A “ Oração a Santa Luzia” é uma súplica a Santa Luzia, padroeira dos olhos e dos cegos e deficientes visuais, que foi presa e condenada à morte por sua devoção a Deus. Durante seu encarceramento, diz-se que ela orou para que seus olhos fossem preservados, para que pudesse continuar a ver o mundo. Conta-se que Deus atendeu ao seu pedido e, quando finalmente foi executada, seus olhos permaneceram intactos.
Oração de Santa Luzia
Santa Luzia,
cujo belo nome significa ‘LUZ’,
pela luz da fé que Deus lhe concedeu,
aumente e preserve a Sua luz em nossas almas,
para que possamos evitar o mal,
ser zelosos na prática do bem
e não abominar nada tanto quanto a cegueira e
as trevas do mal e do pecado.
Obtende para nós, por vossa intercessão junto a Deus,
perfeita visão para os nossos olhos corporais
e a graça de usá-los para a maior honra e glória de Deus
e para a salvação das almas.
Santa Luzia, virgem e mártir,
ouvi as nossas orações e alcançai as nossas súplicas.
Amém.
Reze um Pai Nosso e uma Ave Maria. Faça seu pedido com fé.
História de Santa Luzia
Há poucas informações historicamente comprovadas sobre a vida de Santa Luzia, mas o fato de ela ter sido uma santa muito conhecida e venerada na Igreja primitiva é inegável. Luzia continua sendo uma das mártires mais reverenciadas — ela é uma das poucas santas invocadas na oração eucarística da Missa.
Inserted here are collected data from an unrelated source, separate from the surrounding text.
One subsystem of P2_F11 (Mvgnu/glyclact), a genome-scale metabolic model of an organism or community that the file does not name: 53 reactions and 17 genes.
The model file names no subsystems; reactions are grouped by the subsystem or pathway that their identifiers have in BiGG, VMH, KEGG or MetaCyc.

reaction | equation | compartment | EC | gene rule | PMID
Acyl-CoA dehydrogenase (octadecanoyl-CoA) | FAD + Stearoyl-CoA (n-C18:0CoA) ⇌ FADH2 + Trans-Octadec-2-enoyl-CoA | cytosol | - | PLHLHKII_01714 | -
3-cis-2-trans-enoyl-CoA isomerase | Octadecenoyl-CoA (n-C18:1CoA) ⇌ Trans-Octadec-2-enoyl-CoA | cytosol | 5.3.3.8 | PLHLHKII_04571 | -
3-hydroxyacyl-CoA dehydratase (3-hydroxyoctadecanoyl-CoA) | (S)-3-Hydroxyoctadecanoyl-CoA ⇌ H2O + Trans-Octadec-2-enoyl-CoA | cytosol | 4.2.1.134, 4.2.1.17 | PLHLHKII_02193 or PLHLHKII_04571 | -
3-cis-2-trans-enoyl-CoA isomerase | Tetradecenoyl-CoA (n-C14:1CoA) ⇌ Trans-Tetradec-2-enoyl-CoA | cytosol | 5.3.3.8 | PLHLHKII_04571 | -
Acyl-CoA dehydrogenase (tetradecanoyl-CoA) | FAD + Tetradecanoyl-CoA (n-C14:0CoA) ⇌ FADH2 + Trans-Tetradec-2-enoyl-CoA | cytosol | 1.3.3.6, 1.3.8.7, 1.3.8.8, 1.3.8.9, 1.3.99.-, 1.3.99.3 | PLHLHKII_01714 | -
3-hydroxyacyl-CoA dehydratase (3-hydroxytetradecanoyl-CoA) | (S)-3-Hydroxytetradecanoyl-CoA ⇌ H2O + Trans-Tetradec-2-enoyl-CoA | cytosol | 4.2.1.17, 4.2.1.74 | PLHLHKII_02193 or PLHLHKII_04571 | -
3-cis-2-trans-enoyl-CoA isomerase | Hexadecenoyl-CoA (n-C16:1CoA) ⇌ Trans-Hexadec-2-enoyl-CoA | cytosol | 5.3.3.8 | PLHLHKII_04571 | -
Acyl-CoA dehydrogenase (hexadecanoyl-CoA) | FAD + Palmitoyl-CoA (n-C16:0CoA) ⇌ FADH2 + Trans-Hexadec-2-enoyl-CoA | cytosol | 1.3.3.6, 1.3.8.7, 1.3.8.8, 1.3.8.9, 1.3.99.-, 1.3.99.3 | PLHLHKII_01714 | -
3-hydroxyacyl-CoA dehydratase (3-hydroxyhexadecanoyl-CoA) | (S)-3-Hydroxyhexadecanoyl-CoA ⇌ H2O + Trans-Hexadec-2-enoyl-CoA | cytosol | 4.2.1.17, 4.2.1.74 | PLHLHKII_02193 or PLHLHKII_04571 | -
3-ketoacyl-CoA thiolase | 3-Oxododecanoyl-CoA + CoA → Acetyl-CoA + Decanoyl-CoA (n-C10:0CoA) | cytosol | - | PLHLHKII_02192 or PLHLHKII_04570 | -
Acetyl-CoA C-acetyltransferase | 2 Acetyl-CoA ⇌ Acetoacetyl-CoA + CoA | cytosol | 2.3.1.9 | PLHLHKII_00225 or PLHLHKII_02192 or PLHLHKII_02293 or PLHLHKII_03917 or PLHLHKII_04570 | -
3-hydroxyacyl-CoA dehydrogenase (acetoacetyl-CoA) | Acetoacetyl-CoA + H+ + NADH ⇌ (S)-3-Hydroxybutanoyl-CoA + NAD+ | cytosol | 1.1.1.35 | PLHLHKII_02193 or PLHLHKII_04571 | -
3-hydroxyacyl-CoA dehydratase (3-hydroxybutanoyl-CoA) | (S)-3-Hydroxybutanoyl-CoA ⇌ Crotonoyl-CoA + H2O | cytosol | 4.2.1.150, 4.2.1.17, 4.2.1.55 | PLHLHKII_02193 or PLHLHKII_04571 | -
Acyl-CoA dehydrogenase (butanoyl-CoA) | Crotonoyl-CoA + FADH2 → Butanoyl-CoA + FAD | cytosol | - | PLHLHKII_00448 or PLHLHKII_00450 or PLHLHKII_00451 | -
Acetyl-CoA C-acyltransferase (butanoyl-CoA) (r) | Acetyl-CoA + Butanoyl-CoA ⇌ 3-Oxohexanoyl-CoA + CoA | cytosol | 2.3.1.16, 2.3.1.9 | PLHLHKII_02192 or PLHLHKII_04570 | -
3-ketoacyl-CoA thiolase | 3-Oxohexanoyl-CoA + CoA → Acetyl-CoA + Butanoyl-CoA | cytosol | - | PLHLHKII_02192 or PLHLHKII_04570 | -
Acetyl-CoA C-acyltransferase (hexanoyl-CoA) (r) | Acetyl-CoA + Hexanoyl-CoA (n-C6:0CoA) ⇌ 3-Oxooctanoyl-CoA + CoA | cytosol | 2.3.1.9 | PLHLHKII_02192 or PLHLHKII_04570 | -
3-ketoacyl-CoA thiolase | 3-Oxooctanoyl-CoA + CoA → Acetyl-CoA + Hexanoyl-CoA (n-C6:0CoA) | cytosol | - | PLHLHKII_02192 or PLHLHKII_04570 | -
Acetyl-CoA C-acyltransferase (octanoyl-CoA) (r) | Acetyl-CoA + Octanoyl-CoA (n-C8:0CoA) ⇌ 3-Oxodecanoyl-CoA + CoA | cytosol | 2.3.1.16, 2.3.1.9 | PLHLHKII_02192 or PLHLHKII_04570 | -
3-ketoacyl-CoA thiolase | 3-Oxodecanoyl-CoA + CoA → Acetyl-CoA + Octanoyl-CoA (n-C8:0CoA) | cytosol | - | PLHLHKII_02192 or PLHLHKII_04570 | -
Acetyl-CoA C-acyltransferase (decanoyl-CoA) (r) | Acetyl-CoA + Decanoyl-CoA (n-C10:0CoA) ⇌ 3-Oxododecanoyl-CoA + CoA | cytosol | 2.3.1.9 | PLHLHKII_02192 or PLHLHKII_04570 | -
3-hydroxyacyl-CoA dehydrogenase (3-oxododecanoyl-CoA) | 3-Oxododecanoyl-CoA + H+ + NADH ⇌ (S)-3-Hydroxydodecanoyl-CoA + NAD+ | cytosol | 1.1.1.211, 1.1.1.35 | PLHLHKII_02193 or PLHLHKII_04571 | -
3-hydroxyacyl-CoA dehydratase (3-hydroxydodecanoyl-CoA) | (S)-3-Hydroxydodecanoyl-CoA ⇌ Trans-Dodec-2-enoyl-CoA + H2O | cytosol | 4.2.1.17, 4.2.1.74 | PLHLHKII_02193 or PLHLHKII_04571 | -
Acyl-CoA dehydrogenase (dodecanoyl-CoA) | Dodecanoyl-CoA (n-C12:0CoA) + FAD ⇌ Trans-Dodec-2-enoyl-CoA + FADH2 | cytosol | 1.3.3.6, 1.3.8.7, 1.3.8.8, 1.3.99.-, 1.3.99.3 | PLHLHKII_01714 | -
3-hydroxyacyl-CoA dehydrogenase (3-oxododecanoyl-CoA) | (S)-3-Hydroxydodecanoyl-CoA + NAD+ → 3-Oxododecanoyl-CoA + H+ + NADH | cytosol | 1.1.1.211, 1.1.1.35 | PLHLHKII_02193 or PLHLHKII_04571 | -
Acetyl-CoA C-acyltransferase (dodecanoyl-CoA) (r) | Acetyl-CoA + Dodecanoyl-CoA (n-C12:0CoA) ⇌ 3-Oxotetradecanoyl-CoA + CoA | cytosol | 2.3.1.16, 2.3.1.9 | PLHLHKII_02192 or PLHLHKII_04570 | -
3-ketoacyl-CoA thiolase | 3-Oxotetradecanoyl-CoA + CoA → Acetyl-CoA + Dodecanoyl-CoA (n-C12:0CoA) | cytosol | - | PLHLHKII_02192 or PLHLHKII_04570 | -
Acetyl-CoA C-acyltransferase (tetradecanoyl-CoA) (r) | Acetyl-CoA + Tetradecanoyl-CoA (n-C14:0CoA) ⇌ 3-Oxohexadecanoyl-CoA + CoA | cytosol | 2.3.1.155, 2.3.1.16, 2.3.1.9 | PLHLHKII_02192 or PLHLHKII_04570 | -
3-ketoacyl-CoA thiolase | 3-Oxohexadecanoyl-CoA + CoA → Acetyl-CoA + Tetradecanoyl-CoA (n-C14:0CoA) | cytosol | - | PLHLHKII_02192 or PLHLHKII_04570 | -
Acetyl-CoA acyltransferase (hexadecanoyl-CoA), (r) | 3-Oxooctadecanoyl-CoA + CoA ⇌ Acetyl-CoA + Palmitoyl-CoA (n-C16:0CoA) | cytosol | - | PLHLHKII_02192 or PLHLHKII_04570 | -
Acetyl-CoA carboxylase | Acetyl-CoA + ATP + Bicarbonate → ADP + H+ + Malonyl CoA + Phosphate | cytosol | 6.4.1.2 | (PLHLHKII_03125 and PLHLHKII_03160) or (PLHLHKII_02214 and PLHLHKII_03125 and PLHLHKII_03160) or (PLHLHKII_03124 and PLHLHKII_03125 and PLHLHKII_03160) or (PLHLHKII_02214 and PLHLHKII_03124 and PLHLHKII_03125 and PLHLHKII_03160) | -
Malonyl-CoA-ACP transacylase | Acyl carrier protein + Malonyl CoA ⇌ CoA + Malonyl-[acyl-carrier protein] | cytosol | 2.3.1.-, 2.3.1.0, 2.3.1.39, 2.3.1.85, 2.3.1.86 | PLHLHKII_00751 and PLHLHKII_00753 | -
3-hydroxyacyl-CoA dehydrogenase (3-oxohexadecanoyl-CoA) | 3-Oxohexadecanoyl-CoA + H+ + NADH ⇌ (S)-3-Hydroxyhexadecanoyl-CoA + NAD+ | cytosol | 1.1.1.211, 1.1.1.35 | PLHLHKII_02193 or PLHLHKII_04571 | -
3-hydroxyacyl-CoA dehydrogenase (3-oxohexadecanoyl-CoA) | (S)-3-Hydroxyhexadecanoyl-CoA + NAD+ → 3-Oxohexadecanoyl-CoA + H+ + NADH | cytosol | 1.1.1.211, 1.1.1.35 | PLHLHKII_02193 or PLHLHKII_04571 | -
3-hydroxyacyl-CoA dehydrogenase (3-oxotetradecanoyl-CoA) | 3-Oxotetradecanoyl-CoA + H+ + NADH ⇌ (S)-3-Hydroxytetradecanoyl-CoA + NAD+ | cytosol | 1.1.1.211, 1.1.1.35 | PLHLHKII_02193 or PLHLHKII_04571 | -
3-hydroxyacyl-CoA dehydrogenase (3-oxotetradecanoyl-CoA) | (S)-3-Hydroxytetradecanoyl-CoA + NAD+ → 3-Oxotetradecanoyl-CoA + H+ + NADH | cytosol | 1.1.1.211, 1.1.1.35 | PLHLHKII_02193 or PLHLHKII_04571 | -
Acyl-CoA dehydrogenase (octanoyl-CoA) | FAD + Octanoyl-CoA (n-C8:0CoA) ⇌ FADH2 + Trans-Oct-2-enoyl-CoA | cytosol | 1.3.3.6, 1.3.8.7, 1.3.8.8, 1.3.99.-, 1.3.99.3 | PLHLHKII_01714 | -
3-hydroxyacyl-CoA dehydratase (3-hydroxyoctanoyl-CoA) | (S)-3-Hydroxyoctanoyl-CoA ⇌ H2O + Trans-Oct-2-enoyl-CoA | cytosol | 4.2.1.17, 4.2.1.74 | PLHLHKII_02193 or PLHLHKII_04571 | -
3-hydroxyacyl-CoA dehydrogenase (3-oxodecanoyl-CoA) | 3-Oxodecanoyl-CoA + H+ + NADH ⇌ (S)-3-Hydroxydecanoyl-CoA + NAD+ | cytosol | 1.1.1.211, 1.1.1.35 | PLHLHKII_02193 or PLHLHKII_04571 | -
3-hydroxyacyl-CoA dehydratase (3-hydroxydecanoyl-CoA) | (S)-3-Hydroxydecanoyl-CoA ⇌ Trans-Dec-2-enoyl-CoA + H2O | cytosol | 4.2.1.17, 4.2.1.74 | PLHLHKII_02193 or PLHLHKII_04571 | -
Acyl-CoA dehydrogenase (decanoyl-CoA) | Decanoyl-CoA (n-C10:0CoA) + FAD ⇌ Trans-Dec-2-enoyl-CoA + FADH2 | cytosol | 1.3.99.3 | PLHLHKII_01714 | -
3-hydroxyacyl-CoA dehydrogenase (3-oxodecanoyl-CoA) | (S)-3-Hydroxydecanoyl-CoA + NAD+ → 3-Oxodecanoyl-CoA + H+ + NADH | cytosol | 1.1.1.211, 1.1.1.35 | PLHLHKII_02193 or PLHLHKII_04571 | -
Acyl-CoA dehydrogenase (hexanoyl-CoA) | FAD + Hexanoyl-CoA (n-C6:0CoA) ⇌ FADH2 + Trans-Hex-2-enoyl-CoA | cytosol | 1.3.99.3 | PLHLHKII_01714 | -
3-hydroxyacyl-CoA dehydratase (3-hydroxyhexanoyl-CoA) | (S)-3-Hydroxyhexanoyl-CoA ⇌ H2O + Trans-Hex-2-enoyl-CoA | cytosol | 4.2.1.17, 4.2.1.74 | PLHLHKII_02193 or PLHLHKII_04571 | -
3-hydroxyacyl-CoA dehydrogenase (3-oxooctanoyl-CoA) | 3-Oxooctanoyl-CoA + H+ + NADH ⇌ (S)-3-Hydroxyoctanoyl-CoA + NAD+ | cytosol | 1.1.1.211, 1.1.1.35 | PLHLHKII_02193 or PLHLHKII_04571 | -
3-hydroxyacyl-CoA dehydrogenase (3-oxooctanoyl-CoA) | (S)-3-Hydroxyoctanoyl-CoA + NAD+ → 3-Oxooctanoyl-CoA + H+ + NADH | cytosol | 1.1.1.211, 1.1.1.35 | PLHLHKII_02193 or PLHLHKII_04571 | -
Acyl-CoA dehydrogenase (butanoyl-CoA) | Butanoyl-CoA + FAD → Crotonoyl-CoA + FADH2 | cytosol | 1.3.3.6, 1.3.8.1, 1.3.8.7, 1.3.99.-, 1.3.99.3 | PLHLHKII_01714 | -
3-hydroxyacyl-CoA dehydrogenase (3-oxohexanoyl-CoA) | 3-Oxohexanoyl-CoA + H+ + NADH ⇌ (S)-3-Hydroxyhexanoyl-CoA + NAD+ | cytosol | 1.1.1.211, 1.1.1.35 | PLHLHKII_02193 or PLHLHKII_04571 | -
3-hydroxyacyl-CoA dehydrogenase (3-oxohexanoyl-CoA) | (S)-3-Hydroxyhexanoyl-CoA + NAD+ → 3-Oxohexanoyl-CoA + H+ + NADH | cytosol | 1.1.1.211, 1.1.1.35 | PLHLHKII_02193 or PLHLHKII_04571 | -
3-hydroxyacyl-CoA dehydrogenase (acetoacetyl-CoA) | (S)-3-Hydroxybutanoyl-CoA + NAD+ → Acetoacetyl-CoA + H+ + NADH | cytosol | 1.1.1.35 | PLHLHKII_02193 or PLHLHKII_04571 | -
3-ketoacyl-CoA thiolase | Acetoacetyl-CoA + CoA → 2 Acetyl-CoA | cytosol | 2.3.1.9 | PLHLHKII_02192 or PLHLHKII_04570 | -
3-hydroxyacyl-CoA dehydrogenase (3-oxooctadecanoyl-CoA), peroxisomal | 3-Oxooctadecanoyl-CoA + H+ + NADH ⇌ (S)-3-Hydroxyoctadecanoyl-CoA + NAD+ | cytosol | 1.1.1.35 | PLHLHKII_02193 or PLHLHKII_04571 | -
3-hydroxyacyl-CoA dehydrogenase (3-oxooctadecanoyl-CoA) | (S)-3-Hydroxyoctadecanoyl-CoA + NAD+ → 3-Oxooctadecanoyl-CoA + H+ + NADH | cytosol | 1.1.1.35 | PLHLHKII_02193 or PLHLHKII_04571 | -

Genes: PLHLHKII_02192, PLHLHKII_04570, PLHLHKII_00225, PLHLHKII_02293, PLHLHKII_03917, PLHLHKII_03125, PLHLHKII_03160, PLHLHKII_02214, PLHLHKII_03124, PLHLHKII_01714, PLHLHKII_00448, PLHLHKII_00450, PLHLHKII_00451, PLHLHKII_04571, PLHLHKII_02193, PLHLHKII_00751, PLHLHKII_00753

Subsystem: Membrane Lipid Metabolism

A tradição conta que Luzia nasceu em uma família rica na Sicília, Itália. Ainda jovem, ela se converteu ao cristianismo e se consagrou, prometendo permanecer virgem. Ela manteve sua conversão em segredo de seus pais, que, enquanto isso, prometeram Luzia em casamento a um jovem pagão.
Luzia recusou-se terminantemente a casar com o jovem, alegando seu voto de virgindade. Magoado e rejeitado, seu noivo denunciou a moça como cristã perante o governador da província. A perseguição aos cristãos promovida pelo imperador Diocleciano estava no auge, e Luzia foi levada a julgamento por volta do ano 304 d.C.
Existem muitas interpretações sobre o possível martírio da Santa. Uma delas conta a história de um juiz que a condenou a um bordel. Mas, quando alguém tentava tocá-la, não conseguia alcançá-la nem movê-la. Uma variação dessa história diz que Santa Luzia estava tão “cheia do Espírito Santo” que se tornou como uma montanha, e nem mesmo uma junta de bois conseguia movê-la. Outro relato afirma que soldados tentaram queimá-la, mas a Santa permaneceu ilesa pelas chamas. Por fim, há relatos que afirmam que a Santa foi morta pela espada: decapitada ou apunhalada nos olhos.
Os olhos de Lucy foram outro aspecto debatido em sua história. Algumas versões contam que seus olhos foram arrancados durante a tortura; outras afirmam que ela mesma os arrancou antes mesmo de ser levada a julgamento, para afastar seu pretendente. Seus olhos, porém, foram restaurados, e ela se tornou ainda mais bela. O nome de Lucy vem do latim e significa “luz”, e como a luz é percebida pelos olhos, eles são um símbolo natural para esta santa. Lucy é a padroeira dos cegos e daqueles que sofrem de doenças oculares.
No antigo calendário gregoriano, 13 de dezembro era o solstício de inverno. Assim, a festa do martírio de Santa Luzia era celebrada no dia mais escuro do ano. Santa Luzia tornou-se um símbolo da luz de Cristo que rompe as trevas. Nos países escandinavos, onde o inverno era particularmente escuro, o dia de Santa Luzia tornou-se uma grande celebração. O rei Canuto da Noruega declarou que o dia de Santa Luzia, em 13 de dezembro, marcaria o início das celebrações de Natal. Para saber mais sobre as tradições norueguesas relacionadas a Santa Luzia, clique aqui .
Algumas relíquias da Santa repousam na capela relicária da Basílica do Sagrado Coração, no campus, e Luzia também é retratada em um dos murais nas paredes da Basílica, segurando seus olhos em um prato.
Santa Luzia, valente intercessora daqueles que necessitam de luz física e espiritual — rogai por nós!